** Opening Data to use block **
Ca ATPase | ATP [cytoplasm] + Calcium [cytoplasm] + H2O [cytoplasm] → ADP [cytoplasm] + Calcium [extracellular] + H+ [extracellular] + Phosphate [cytoplasm] | several | - | - | -
Heme Transport by ABCg2 | ATP [cytoplasm] + H2O [cytoplasm] + Protoheme C34H30FeN4O4 [cytoplasm] → ADP [cytoplasm] + H+ [cytoplasm] + Protoheme C34H30FeN4O4 [extracellular] + Phosphate [cytoplasm] | several | - | - | -
Zinc (Zn2+)-Iron (Fe2+) Permease (Zip), Tcdb:2.A.55.2.3 | H+ [extracellular] + Zinc [extracellular] → H+ [cytoplasm] + Zinc [cytoplasm] | several | - | - | -
D-glucose transport in via proton symport | D-Glucose [extracellular] + 2 H+ [extracellular] → D-Glucose [cytoplasm] + 2 H+ [cytoplasm] | several | - | - | -
D-galactose transport  via proton symport | D-Galactose [extracellular] + 2 H+ [extracellular] → D-Galactose [cytoplasm] + 2 H+ [cytoplasm] | several | - | - | -
Sodium proton antiporter (H:NA is 1.5) | 3 H+ [extracellular] + 2 Sodium [cytoplasm] → 3 H+ [cytoplasm] + 2 Sodium [extracellular] | several | - | - | -
Glycine secretion via secretory vesicle (ATP driven) | ATP [cytoplasm] + 3 Glycine [cytoplasm] + H2O [cytoplasm] → ADP [cytoplasm] + 3 Glycine [extracellular] + H+ [cytoplasm] + Phosphate [cytoplasm] | several | - | - | -
Ferric iron updtake (oxidizing), plasma membrane | 4 Fe2+ [extracellular] + 4 H+ [extracellular] + O2 [extracellular] → 4 Iron (Fe3+) [cytoplasm] + 2 H2O [extracellular] | several | 1.16.3.1 | - | -
Ammonia reversible transport | Ammonium [extracellular] ⇌ Ammonium [cytoplasm] | several | - | - | -
H2O transport via diffusion | H2O [extracellular] ⇌ H2O [cytoplasm] | several | - | - | -
Transport of L-Histidine with Symport of Sodium And Antiport of Proton by Snat5 Transporter | H+ [cytoplasm] + L-Histidine [extracellular] + Sodium [extracellular] → H+ [extracellular] + L-Histidine [cytoplasm] + Sodium [cytoplasm] | several | - | - | -
L-leucine transport via diffusion | L-Leucine [extracellular] → L-Leucine [cytoplasm] | several | - | - | -
Transport of Proline via Pat4 | L-Proline [extracellular] → L-Proline [cytoplasm] | several | - | - | -
Hydrogen peroxide transport via diffusion | Hydrogen peroxide [extracellular] ⇌ Hydrogen peroxide [cytoplasm] | several | - | - | -
Asparagine transport (Na, H coupled) | L-Asparagine [extracellular] + H+ [cytoplasm] + 2 Sodium [extracellular] → L-Asparagine [cytoplasm] + H+ [extracellular] + 2 Sodium [cytoplasm] | several | - | - | -
Transport of LysLysLys, Extracellular | H+ [extracellular] + Lysyl-Lysyl-Lysine [extracellular] → H+ [cytoplasm] + Lysyl-Lysyl-Lysine [cytoplasm] | several | - | - | -
Transport of LysPheIle, Extracellular | H+ [extracellular] + Lysyl-Phenylalanyl-Isoleucine [extracellular] → H+ [cytoplasm] + Lysyl-Phenylalanyl-Isoleucine [cytoplasm] | several | - | - | -
Transport of IMP | IMP [extracellular] → IMP [cytoplasm] | several | - | - | -
Transport of PheThrLys, Extracellular | H+ [extracellular] + Phenylalanyl-Threonyl-Lysine [extracellular] → H+ [cytoplasm] + Phenylalanyl-Threonyl-Lysine [cytoplasm] | several | - | - | -
Transport of LystyrIle, Extracellular | H+ [extracellular] + Lysyl-Tyrosyl-Isoleucine [extracellular] → H+ [cytoplasm] + Lysyl-Tyrosyl-Isoleucine [cytoplasm] | several | - | - | -
Major Facilitator(MFS) TCDB:2.A.1.44.1 | L-Asparagine [extracellular] → L-Asparagine [cytoplasm] | several | - | - | -
Transport of ValLystyr, Extracellular | H+ [extracellular] + Valyl-Lysyl-Tyrosine [extracellular] → H+ [cytoplasm] + Valyl-Lysyl-Tyrosine [cytoplasm] | several | - | - | -
L-methionine transport via diffusion (extracellular to cytosol) | L-Methionine [extracellular] → L-Methionine [cytoplasm] | several | - | - | -
Major Facilitator(MFS) TCDB:2.A.1.44.1 | L-Serine [extracellular] → L-Serine [cytoplasm] | several | - | - | -
L-glutamine transport via diffusion | L-Glutamine [extracellular] → L-Glutamine [cytoplasm] | several | - | - | -
Citrate reversible transport via symport | Citrate [extracellular] + H+ [extracellular] ⇌ Citrate [cytoplasm] + H+ [cytoplasm] | several | - | - | -
Transport of ThrIleArg, Extracellular | H+ [extracellular] + Threonyl-Isoleucyl-Arginine [extracellular] → H+ [cytoplasm] + Threonyl-Isoleucyl-Arginine [cytoplasm] | several | - | - | -
Transport of TrpThrIle, Extracellular | H+ [extracellular] + Tryptophanyl-Threonyl-Isoleucine [extracellular] → H+ [cytoplasm] + Tryptophanyl-Threonyl-Isoleucine [cytoplasm] | several | - | - | -
Choline uniport | Choline [extracellular] ⇌ Choline [cytoplasm] | several | - | - | -
ABC bile acid transporter | ATP [cytoplasm] + H2O [cytoplasm] + Taurocholic acid [cytoplasm] → ADP [cytoplasm] + H+ [cytoplasm] + Phosphate [cytoplasm] + Taurocholic acid [extracellular] | several | - | - | -
Bile Acid Transport by ABCa8 | ATP [cytoplasm] + H2O [cytoplasm] + Taurocholic acid [extracellular] → ADP [cytoplasm] + H+ [cytoplasm] + Phosphate [cytoplasm] + Taurocholic acid [cytoplasm] | several | - | - | -
ATP-binding Cassette (ABC) TCDB:3.A.1.208.15 | ATP [cytoplasm] + Reduced glutathione [cytoplasm] + H2O [cytoplasm] → ADP [cytoplasm] + Reduced glutathione [extracellular] + H+ [cytoplasm] + Phosphate [cytoplasm] | several | - | - | -
Glutathione transport | Reduced glutathione [extracellular] → Reduced glutathione [cytoplasm] | several | - | - | -
Active transport | ATP [cytoplasm] + H2O [cytoplasm] + Sulfate [cytoplasm] → ADP [cytoplasm] + H+ [cytoplasm] + Phosphate [cytoplasm] + Sulfate [extracellular] | several | - | - | -
Sulfate transport via bicarbonate countertransport | 2 Bicarbonate [cytoplasm] + Sulfate [extracellular] → 2 Bicarbonate [extracellular] + Sulfate [cytoplasm] | several | - | - | -
Sulfate transport, extracellular | 2 H+ [cytoplasm] + Sulfate [cytoplasm] → 2 H+ [extracellular] + Sulfate [extracellular] | several | - | - | -

Genes: SS50377_13502-t26_1-p1, SS50377_10437-t26_1-p1, SS50377_11419-t26_1-p1, SS50377_19171-t26_1-p1, SS50377_12283-t26_1-p1, SS50377_15381-t26_1-p1, SS50377_14394-t26_1-p1, SS50377_16656-t26_1-p1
** Closing Data to use block **
_Problem statement:_ Where a line in the listing above contains "Isoleucine", copy that line.

_Solution for this exercise:_
Transport of LysPheIle, Extracellular | H+ [extracellular] + Lysyl-Phenylalanyl-Isoleucine [extracellular] → H+ [cytoplasm] + Lysyl-Phenylalanyl-Isoleucine [cytoplasm] | several | - | - | -
Transport of LystyrIle, Extracellular | H+ [extracellular] + Lysyl-Tyrosyl-Isoleucine [extracellular] → H+ [cytoplasm] + Lysyl-Tyrosyl-Isoleucine [cytoplasm] | several | - | - | -
Transport of TrpThrIle, Extracellular | H+ [extracellular] + Tryptophanyl-Threonyl-Isoleucine [extracellular] → H+ [cytoplasm] + Tryptophanyl-Threonyl-Isoleucine [cytoplasm] | several | - | - | -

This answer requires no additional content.